Jul 10th, 2008 by Stephen Stearns
Do worms protect us against autoimmune diseases? The epidemiological evidence is strongly suggestive. Ethiopian, Brazilian, Venezuelan, and Gambian adults have less asthma when infected with nematodes; Gabonese schoolchildren with schistosomiasis have fewer allergic reactions to dust mites than do those who are not so infected, and children living on farms in Germany have fewer allergies than children living in cities (Wilson & Maizels 2004). One of the most debilitating autoimmune diseases, multiple sclerosis, is virtually absent in Roma, Inuit, and Bantu, is rare in the indigenous peoples of the Americas and Asia, and is rare in the tropics generally. And in the developed world, some form of allergy now afflicts almost half of those living in industrialized societies (Holgate 1999); serious immune-mediated diseases occur in 3 to 5% of the US population (Jacobson 1997); and allergic and autoimmune diseases have increased strikingly in the last 50 years (Bach 2002, Gale 2002). Civilization has apparently flipped a switch in our immune systems. We are in the middle of a pandemic of autoimmune diseases (Fig. 1; from Bach 2002).

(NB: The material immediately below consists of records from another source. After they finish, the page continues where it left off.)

Source: Rummagene, which extracts columns of genes from supplementary tables. Genes are given as human symbols even where the study used another organism, and not in the table's order.

Genes (80): ABHD8 ACOX2 ACSL1 AMOT AQP9 ASGR2 C1QB CD160 CD79A CDCP1 CDKN1C CENPO CFAP46 CFAP74 CLSTN3 CLU COA7 CREB5 CRYAB CTSD CXCR4 CYP1B1 CYSLTR2 DIRAS3 E2F5 FCER1A FGD2 FKBP6 FMO5 FRAT2 GABRB2 GASK1B GDF2 GZMK H2AC25 H3C11 HLA-DOB HMOX1 IER5 IGFBP1 JUP KLHL11 KLKB1 KRT32 MAP3K2 MFGE8 MS4A3 NFKBIA NOD2 NPPA OR51E2 PEBP1 POU2AF1 PRG3 QPCT RIOK2 RNF146 RPH3A RRP12 SCD SCN10A SERPINB2 SIGLEC9 SLC17A6 SLC2A1 SLC2A6 SLC9A1 SOCS7 SPON2 ST8SIA4 STAB1 TBC1D2 TCN2 TLR8 TNFRSF1A TRPC5 TUBA1A ZNF154 ZNF219 ZNF250
Column: 1471-2105-10-262-S1.xls-RA_Etanercept_Genes-Official_Symbol
Caption: and 35 genes up-regulated, comprising a set of 83 genes in total (additional files **1**)  Additional file 1List of 83 genes with significant expression changes during first week of therapy. The table provides diverse types of information for each gene, e.g. Entrez ID, official full name and the calculated MAID-scores  Click here for file

Genes (49): ACR ALB BGLAP CCL2 CD28 CD4 CD8A CRP CSF2 CXCL8 EPO HLA-A HLA-DRB1 HSPD1 ICAM1 IFNG IL10 IL15 IL17A IL18 IL1A IL1B IL1RN IL2 IL4 IL6 INS LYZ MAPK14 MMP1 MMP3 MMP9 NFKB1 PER1 PRL PTGS2 SELE SERPINA1 SOD1 TGFB1 TIMP1 TNF TNFRSF1A TNFRSF1B TNFRSF25 TNFSF11 TRAT1 VCAM1 VEGFA
Column: 1471-2105-10-262-S6.xls-RA_Top50_Genes-Official_Symbol
Caption: disease term "rheumatoid arthritis", 42 genes were measured in the Affymetrix dataset (additional file **6**)  Additional file 6List of the 50 most frequently mentioned genes in the context of RA. 42 of these genes were measured in the dataset and used to evaluate the performance of our modeling approach  Click here for file

Paper: PMC2757030
Paper: PMC7456846
Source: Rummagene, which extracts columns of genes from supplementary tables. Genes are given as human symbols even where the study used another organism, and not in the table's order.

Column: Data_Sheet_1.docx-0-number
Caption: patients with TSCC. The main clinical characteristics of the enrolled patients are summarized in **Supplementary Table 1**  Click here for additional data file
Genes (5): C4A, C5, C3, C2, C6

Column: fonc-10-01421.nxml--TF_symbol
Caption: were used to identify 33 overlapping mRNAs (i.e., overlapping mRNA in triplets and DEGs; **Table 3**)  Intersecting mRNAs between mRNA in triplets and DEGsFBLIM1, ACTN1, MYO1BGPR68FABP5DDX60, HELZ2, IFIH1HSPB3MYO1BITGA3, PYGLGAMTACP5TNCS100A12SLC7A5SORBS1AMOT, SLC2A4, DEPTOR, ADH1C, ACTN1TRIM55, LIMCH1ACTN1ATP1A2ZNF106MLXIPLSLC25A4XIRP1CDH3, MYO1B, SLC7A5, ACTN1S100A12, PDZK1IP1USP13PYGLLIMCH1ASB16CPA4
Genes (24): MED12, E2F1, CEBPA, NFKB1, PPARGC1A, RARA, ESR2, AR, SMAD2, REST, EP300, SMARCA4, E2F4, E2F6, MYC, ZNF711, TFAP2C, SMARCC1, TAF1, NFYB, SMAD4, TCF7L2, ERG, STAT1

Column: fonc-10-01421.nxml--Gene_symbol
Genes (21): SORBS1, CPA4, ZNF106, ACTN1, GPR68, USP13, ASB16, SLC25A4, ACP5, ATP1A2, XIRP1, PYGL, MLXIPL, MYO1B, S100A12, SLC7A5, LIMCH1, TNC, FABP5, HSPB3, GAMT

The Hygiene Hypothesis (Liebowitz et al. 1966, Strachan 1989) suggests that this pandemic is an unintended consequence of the cleanliness of modern civilizations caused by the elimination of parasitic worm infections. There are alternatives: both viruses and Chlamydia have their advocates. Is it specifically worm infections that protect us against autoimmune disease? Some support comes from clinical studies. Treatment with sterilized eggs of pig whipworms (Trichuris suis) administered in doses of 2500 eggs twice a week for 12 weeks led to improvement in 43% of patients with ulcerative colitis (Summers et al. 2005a); doses of 2500 eggs once every three weeks for 24 weeks led to improvement in 72% of patients with Crohn’s Disease (Summers et al. 2005b). Pig whipworms are the worm of therapeutic choice because they elicit reactions in the human immune system without establishing debilitating infections (Summers et al. 2003).

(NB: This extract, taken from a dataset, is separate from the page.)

Column: 41419_2025_8063_MOESM6_ESM.xlsx-Proteome_BD_Baf_vs_Cont_Baf-Gene_1
Genes (237): ENO1, HNRNPR, DHX15, SNX2, H2AC21, UCHL5, EFNB1, FUBP1, FTO, U2SURP, NOL9, CSNK2B, SRM, TCF20, TOE1, LSG1, DKC1, RNASEH2A, PEX19, IGF2BP3, TMSB15B, ARID1A, IPO5, DHCR24, SF3A3, HSPA8, LRBA, STMN1, LARP1, ECHS1, SF3B4, ZC3H11A, CRYZ, FIP1L1, MRTO4, THRAP3, TUT4, PRPF3, FAF1, NUDC, RBM6, NUDT21, GNL2, PYGL, GPX1, DUSP12, IRF2BP2, SYAP1, GTF2B, DPF2, IDH1, SF3A1, ZMYM4, CTDSPL2, DDX42, ITPA, SCRIB, UBAP2L, NUCKS1, METTL13, RPRD2, SNRNP70, CPT2, ALDH3A2, ELOA, ANP32E, PFDN2, GNG5, H2AZ1, PHACTR4, GATAD2B, MTA2, HMGA2, DNAJC8, SPIN1, USP24, MACROH2A2, TAF15, GFPT2, APOO, SMARCE1, ACOT7, MSTO1, STIP1, LUC7L, YARS1, PRDX1, U2AF2, PAFAH1B3, GAR1, HNRNPU, UBA1, SRSF11, RNPEP, NAXE, SMAD5, EBNA1BP2, MACF1, USP48, ACAA2, LRRC40, FXR1, NRDC, MARCKSL1, AHCYL1, ENO2, LBR, DUSP23, PRDX6, GLRX3, PABPC4, TPR, EPRS1, PUM1, SF3B2, PRRC2C, EZR, RNPS1, GCFC2, CSNK2A1, DDX17, TTC4, ECI1, PARK7, SIN3A, ENO3, THYN1, CZIB, HDGF, NDC1, ADAR, DDX56, MAGOHB, RCC1, TFIP11, SNX5, RPS10, SRGAP2, TFRC, PPIL4, KHDRBS1, SSB, PITHD1, LSM4, XAB2, NCAPD3, RBM8A, RPS25, MAGEA4, ALDH9A1, IPO9, RPS6KA1, XPO1, DDA1, UFC1, HNRNPL, C1orf35, LRRC41, AARS2, TCERG1, CYB5R2, YTHDF2, IARS1, SRSF4, SEPHS1, RBBP4, LYPLA2, CHTOP, IARS2, SOAT1, CBX3, SNRPC, ENSA, PRDX3, VCAM1, ERH, PPIH, POLR3C, UBE2R2, CEP131, L1TD1, PMVK, PPP1R8, PDCD4, KDM3B, GOLPH3L, AK2, PGAM5, VPS11, CTPS1, SRRT, HNRNPD, USP11, KPNB1, SUGP2, NDUFAF3, KDM1A, ZRANB2, PHPT1, SERBP1, ATP1B3, POGZ, NTPCR, BROX, TRIM33, NEFM, TATDN1, SMC2, CDK11B, DDX24, SRRM1, PHGDH, NDUFA5, CHAMP1, ACBD6, MTRR, HS2ST1, DDI2, PCNP, SMU1, KIF23, SERPINB9, ACADM, THOP1, SPC24, SMNDC1, PRCC, MYCBP, HDAC1, DRAP1, CCT3, CCDC124, DNAJC7, KNTC1, FKBP5, EWSR1, RRP15

Column: 41419_2025_8063_MOESM6_ESM.xlsx-Transcriptome_BD_vs_Cont-gene_id
Genes (590): WWTR1, EXTL3, ARHGEF28, MGARP, SPEG, KLC4, PERP, CTNNBIP1, FHOD3, HMG20B, RHBDF1, LSAMP, C2orf92, WASHC2C, TBC1D22A, LMBR1L, AP1M2, C1D, DNM1, ITGB4, AP1S3, ECT2, C1S, ARMC10, GDAP1, AXIN1, CDKN1A, DNLZ, PTGS1, AGPS, MIA, ID2, PRICKLE1, EXD2, TRAF3IP2, GSTM1, THOP1, CLEC2B, SKP2, C11orf65, LRRC36, SCFD2, SUCO, RASSF8, ZFHX3, COMT, RORA, PIGN, PEX11G, ANKRD17, GALNT6, PENK, NFE2L3, WASF1, PPIP5K1, IKBKB, PROS1, PAX8, SESN1, DENND2A, SOX15, SLC20A1, KRT19, C1QTNF1, PEG10, COL9A3, SEMA6B, TWF1, ZNF880, HRAS, CST4, GAS6, CAMKMT, PPIL3, MTFR1L, GNAI1, CPT2, IL33, APOL3, CASP3, ARFGEF1, LTN1, TEPSIN, ACY1, CDKN1C, COTL1, EXOSC5, UBR3, MECR, ZNF189, STIL, TTC39C, PPP1R16A, ABCC9, MAPK11, ACSF2, HEXD, CEP97, HPS5, GDF5, OLR1, FBLN1, APTX, ARHGAP19, RUNX2, TIAM1, DNAAF2, TTL, FUT8, IVD, RRAGB, TMTC1, MGAT1, ZFAT, CERT1, CFAP57, AK5, FBXW4, PIGG, SETDB2, TIPARP, F3, LRP6, PRNP, HIPK1, NHSL2, RIOK3, ITGA7, TNFRSF11B, CYB561, CAPG, CHRNA1, PLCD3, STX17, LAMB3, CACTIN, AP2B1, TCF12, HECTD1, FOSB, KRTAP1-5, GAK, C1orf50, IL13RA2, TBC1D20, KDM2B, EBPL, MED1, CC2D1B, UBE3B, ITGA10, CARD10, EDEM3, PALB2, JUP, LPIN1, SMOX, IGHMBP2, SIPA1, SPIRE1, DNM2, MIB2, TTC19, GDF15, TRMT2A, HTR7, IFT54, PTGS2, SNPH, NABP1, SEPTIN1, GRINA, GLRX, TP53, GTPBP2, PITPNM1, ALKBH6, WIPI2, GSTM2, C5orf46, TMT1A, DNMBP, ITPRID2, SOCS2, NSMF, DUSP4, BIRC3, SUGCT, ACSBG1, KLHL21, HTT, MAB21L2, AUTS2, COG4, STX3, DPF3, SLC4A1AP, PRDM8, CHRD, CST1, SLC25A29, SEMA3B, APOD, MAP4K4, PIKFYVE, SCAP, PDP1, FANCD2, MAFF, HOMER3, THSD4, ZDHHC1, ZNF587, SGCA, AGO1, USO1, CPT1A, FBXW11, RNF135, KCND1, ZSCAN5A, DIAPH2, AOX1, SBF2, SLC7A14, CTF1, PLEKHG5, STAU2, FURIN, NENF, VEPH1, GAMT, ZNF37A, HMG20A, CHCHD2, CD47, FOXJ3, KHK, TNPO2, D2HGDH, SMAP2, PTCH1, PLCB4, SFRP1, CRABP1, SIX2, GATA2, FAM3A, NRIP1, CHPF2, FAM161A, NUDT7, TRRAP, PTPRM, TGFBR2, PTCHD4, ATP6V0E2, ZNF74, PLA2R1, RILPL2, STN1, IFIT2, DPY19L1, CCK, PDK3, NUP58, RDH13, FBXL2, EDA2R, UBE3A, KIAA1217, ITPK1, PRKD2, ESRRA, SLC1A3, SRCAP, CARS2, NCDN, TMEM150A, TSLP, CLU, PRX, SLCO3A1, FMN2, BDKRB2, FAH, MAGEH1, VMO1, LRRC23, PTPRK, ZMAT3, UPF1, VPS13C, MEIS3, DAGLB, ZNF586, SIPA1L2, ZFX, MARK1, NCOR1, VCF2, MCRIP2, NOL8, SMARCA2, PSG4, ZDHHC14, CCDC149, PHLDA1, COXFA4L3, ANKRD29, MAOA, HAGHL, ZNF500, AFG3L2, PSG5, DAP, MGP, PARP6, CLDN11, SEC14L2, MYO5B, AHR, TGM2, RND3, CCDC106, UBE4A, SFRP2, MMP24OS, PHF14, PDE10A, SYNM, ROPN1, PKP2, TSPAN14, CNIH3, INTS10, PRR4, CLVS1, CHLSN, SLC12A5, PDLIM4, LRRC58, DST, TBCK, CLMN, PWWP3A, HAGH, SYTL2, TANGO2, ZNF227, DNAJC5, UNC13B, AFF3, LSM4, PIK3R3, LTBP3, ATG9A, RANBP2, TMEM158, HECTD4, DHX30, RIN2, AKAP9, CENPF, VSNL1, BAZ2B, WLS, RAD51AP1, NSUN5, NPTX1, ARSL, ZNF281, IGFBP5, DIRAS3, ARHGAP21, RAP1GAP2, SULT1A1, DEPDC5, CHN1, NBPF20, MRPL12, TRIM28, TAF1, PLXNB3, SAMD4B, LAT, TSPAN11, ST6GAL1, NOL3, PRCD, TAPBPL, PPL, SNURF, FRYL, ATP13A3, MME, CACNB1, PPP4R2, TGFBR3, PTEN, PAMR1, AATF, IGFBP3, OR10G3, RBL1, PRICKLE2, KCNAB2, BOC, MMP1, KLHL5, PROM1, RGS20, COL4A6, TYMP, RBM25, DONSON, PSD4, SAA1, CLK2, CEP104, DSTYK, ZNF33A, RHBDL1, ZNF559, ETV1, POSTN, PIGO, TSEN54, DIO2, PPP3CA, SAXO2, HHEX, MGMT, GCLM, RMP64, KCNMA1, ARHGAP11A, MAP1LC3C, ENPP2, FAM8A1, RAD54L, SETX, CPVL, PLAU, MAP3K7CL, WNT5A, EFEMP1, TEX2, CLGN, PSMD5, ACO2, ADGRG1, MTCL1, DVL1, YPEL5, RAP2A, TRIM7, SMAD3, TOX2, SYNPO2, TEAD2, HMGA1, ARRB2, AASDH, CACNA2D4, CTNNAL1, FPGS, VAMP1, USP19, FMR1, POLM, CABIN1, RAPGEF2, CPEB2, RBPJ, ZNRF1, NTSR1, KRT8, CMBL, GREM2, SPRED3, TMEM164, KANSL3, SAT1, TUBGCP2, BBC3, ATP6V1G3, PDGFC, CERS4, KMT2B, SLC12A9, TNFRSF21, IGFBP6, ZNF561, ZNF385D, SAMHD1, CCDC178, ZNF180, ZNF608, RGS12, TENM4, SFXN2, ADSS1, TJAP1, STC1, CREM, TOM1, DENND3, OSBPL6, TEX29, SLC26A11, DOCK7, MCCC1, DCAF4, ZFYVE19, SPG7, MSH2, MUC1, TANC1, PRR7, SLC16A2, CCDC13, EVI5L, FAM120A, FOXM1, DBNDD1, ZNF582, PLPP2, LRRC51, KIF13B, QTRT2, SMG7, HLA-A, MIPOL1, LRBA, SECISBP2L, CDK14, EGF, CCDC9B, MDN1, RSRC1, ATF7IP2, NDRG2, GMPR, ATXN2, HOXB3, MTMR4, GRAPL, FDXR, APOO, DGAT1, CASK, FCHO1, CYP2J2, CAPN15, MSX2, MKNK2, UHRF1, SGSH, PAXIP1, GPBP1L1, GBP2, CAMK2D, PARP3, CCDC33, ARHGEF12, SPRY2, SLC2A3, FLT3LG, LPXN, MILR1, ATP6V0A1, TAF2, ATP6V1A, NOTCH2NLA, ZMYM1, CCNJL, CD44, KCTD3, TJP2, LRRC49, CLTB, KDM4B, RO60, TCEAL7, F2RL1, C1R, POC1B, SLC35B3, KIZ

Now, a well-controlled prospective study of patients with multiple sclerosis indicates that infection with intestinal worms protects against the advancement of that disease as well. Correale and Farez (2007) identified 12 MS patients with recent worm infections, matched them with 12 MS patients who did not have worm infections, and recruited 12 healthy individuals as additional controls. They then followed all 36 individuals for 4.7 years, measuring them regularly with MRI scans for brain lesions, with behavioral tests, and with tests for presence of intestinal worms. None of the 24 originally uninfected patients acquired worms during the observation period: they remained good controls. The results were striking. MS patients with worm infections developed symptoms very, very slowly, whereas MS patients without worm infections progressed much more rapidly to serious disease (Fig. 1 from Correale and Farez (2007)).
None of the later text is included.